The Riemann Zeta Function

We now cross from arithmetic into analysis. The Riemann zeta function is the single object that ties calculus to the primes. It starts life as an innocent-looking infinite sum — exactly the kind of thing you'd meet in a calculus course on convergent series:

\zeta(s) = \sum_{n=1}^{\infty} \frac{1}{n^{s}} = 1 + \frac{1}{2^{s}} + \frac{1}{3^{s}} + \frac{1}{4^{s}} + \cdots

There is nothing about primes in that formula at all — just every whole number, in order. And yet, once Riemann let s range over complex numbers, this ordinary-looking sum turned out to secretly encode the deepest truths we know about how the prime numbers are scattered along the number line. The bridge between the sum and the primes is a rewrite called the Euler product, which we build towards on this page and then cross properly next.

Where the sum converges

For real s > 1 the series converges to a finite number — the terms shrink fast enough. As s decreases toward 1, the value climbs faster and faster, and at s=1 the sum blows up entirely: this is the famous harmonic series 1 + \tfrac12 + \tfrac13 + \tfrac14 + \cdots, which diverges even though its terms shrink to zero. Watch the curve climb toward a vertical wall at s=1:

Notice how quickly the curve flattens out for larger s: by s=4 or so, \zeta(s) is already extremely close to 1, because every term past 1/1^s has become tiny.

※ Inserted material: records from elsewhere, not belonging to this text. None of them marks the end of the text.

776. MNXR20038_i, EC 5.3.4.1
   a protein with correct disulfide bonds <=> a protein with incorrect disulfide bonds  (intracellular)
   Genes: MetaCyc_GJ0M_595_MONOMER

777. MNXR62706_i
   5-dehydro-4-deoxy-D-glucuronate <=> 4-deoxy-β-L-threo-hex-4-enopyranuronose  (intracellular)

778. MNXR22021_i, EC 3.1.1.1
   H2O + salicyl-6-hydroxy-2-cyclohexene-on-oyl <=> H(+) + salicyl alcohol + 6-hydroxy-2-cyclohexen-one-carboxylate  (intracellular)
   Genes: MetaCyc_GJ0M_1127_MONOMER or MetaCyc_GJ0M_1958_MONOMER

779. MNXR22022_i, EC 3.1.1.1
   H2O + benzyl-6-hydroxy-2-cyclohexene-on-oyl <=> H(+) + benzyl alcohol + 6-hydroxy-2-cyclohexen-one-carboxylate  (intracellular)
   Genes: MetaCyc_GJ0M_1127_MONOMER or MetaCyc_GJ0M_1958_MONOMER

780. MNXR21353_i
   H2O + benzyl benzoate <=> H(+) + benzoate + benzyl alcohol  (intracellular)

781. MNXR9766_i, EC 3.1.2.23
   H2O + benzoyl-CoA <=> H(+) + CoA + benzoate  (intracellular)

782. benzoyl-CoA:benzyl alcohol O-benzoyltransferase, EC 2.3.1.196
   CoA + benzyl benzoate <=> benzoyl-CoA + benzyl alcohol  (intracellular)

783. MNXR49853_i, EC 3.4.-.-
   H2O + peptidoglycan D-alanyl-DAP crosslink <=> peptidoglycan tetrapeptide, glycan chain 1 + peptidoglycan tetrapeptide, glycan chain 2  (intracellular)
   Genes: MetaCyc_GJ0M_1901_MONOMER

784. MNXR24194_i, EC 5.99.1.-
   a DNA segment <=> a DNA segment in reverse orientation  (intracellular)
   Genes: MetaCyc_GJ0M_3722_MONOMER or MetaCyc_GJ0M_3862_MONOMER

785. MNXR9565_i, EC 1.14.11.34
   H(+) + H2O + guanidine + (S)-1-pyrroline-5-carboxylate <=> H(+) + N(omega)-hydroxyarginine  (intracellular)

786. MNXR2316_i, EC 6.3.3.2
   (6R)-5,10-methenyltetrahydrofolate + ADP + phosphate <=> (6S)-5-formyltetrahydrofolate(2-) + ATP  (intracellular)
   Genes: MetaCyc_GJ0M_4739_MONOMER

787. MNXR24139_i, EC 3.2.2.23
   an AP(apurinic or apyrimidinic) site created by glycosylic bond cleavage <=> a damaged DNA (purine or pyrimidine)  (intracellular)
   Genes: MetaCyc_GJ0M_337_MONOMER

788. MNXR63873_i, EC 2.7.7.-
   single-stranded DNA <=> a short RNA Segment  (intracellular)
   Genes: MetaCyc_GJ0M_4699_MONOMER

789. MNXR62226_i, EC 4.1.2.25
   glycolaldehyde + 2-amino-6-(hydroxymethyl)-7,8-dihydropteridin-4-ol <=> 7,8-dihydromonapterin  (intracellular)
   Genes: MetaCyc_GJ0M_4695_MONOMER

790. MNXR24096_i, EC 1.14.13.105
   H(+) + 3-isopropenyl-6-oxoheptanoate <=> 7-hydroxy-4-isopropenyl-7-methyloxepan-2-one  (intracellular)

791. MNXR20792_i
   (S)-4,5-dihydroxypentane-2,3-dione <=> (2S,4S)-2-methyl-2,4-dihydroxydihydrofuran-3-one  (intracellular)

792. MNXR20794_i
   H2O + (2S,4S)-2-methyl-2,4-dihydroxydihydrofuran-3-one <=> (2S,4S)-2-methyl-2,3,3,4-tetrahydroxytetrahydrofuran  (intracellular)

The interesting action all happens in that narrow strip just to the right of s=1.

Worked example: summing ζ(2) numerically

Euler's most celebrated computation is \zeta(2) — the "Basel problem," posed in 1650 and unsolved for 85 years until Euler cracked it in 1735:

\zeta(2) = \sum_{n=1}^{\infty}\frac{1}{n^2} = 1 + \frac14 + \frac19 + \frac{1}{16} + \cdots = \frac{\pi^2}{6}.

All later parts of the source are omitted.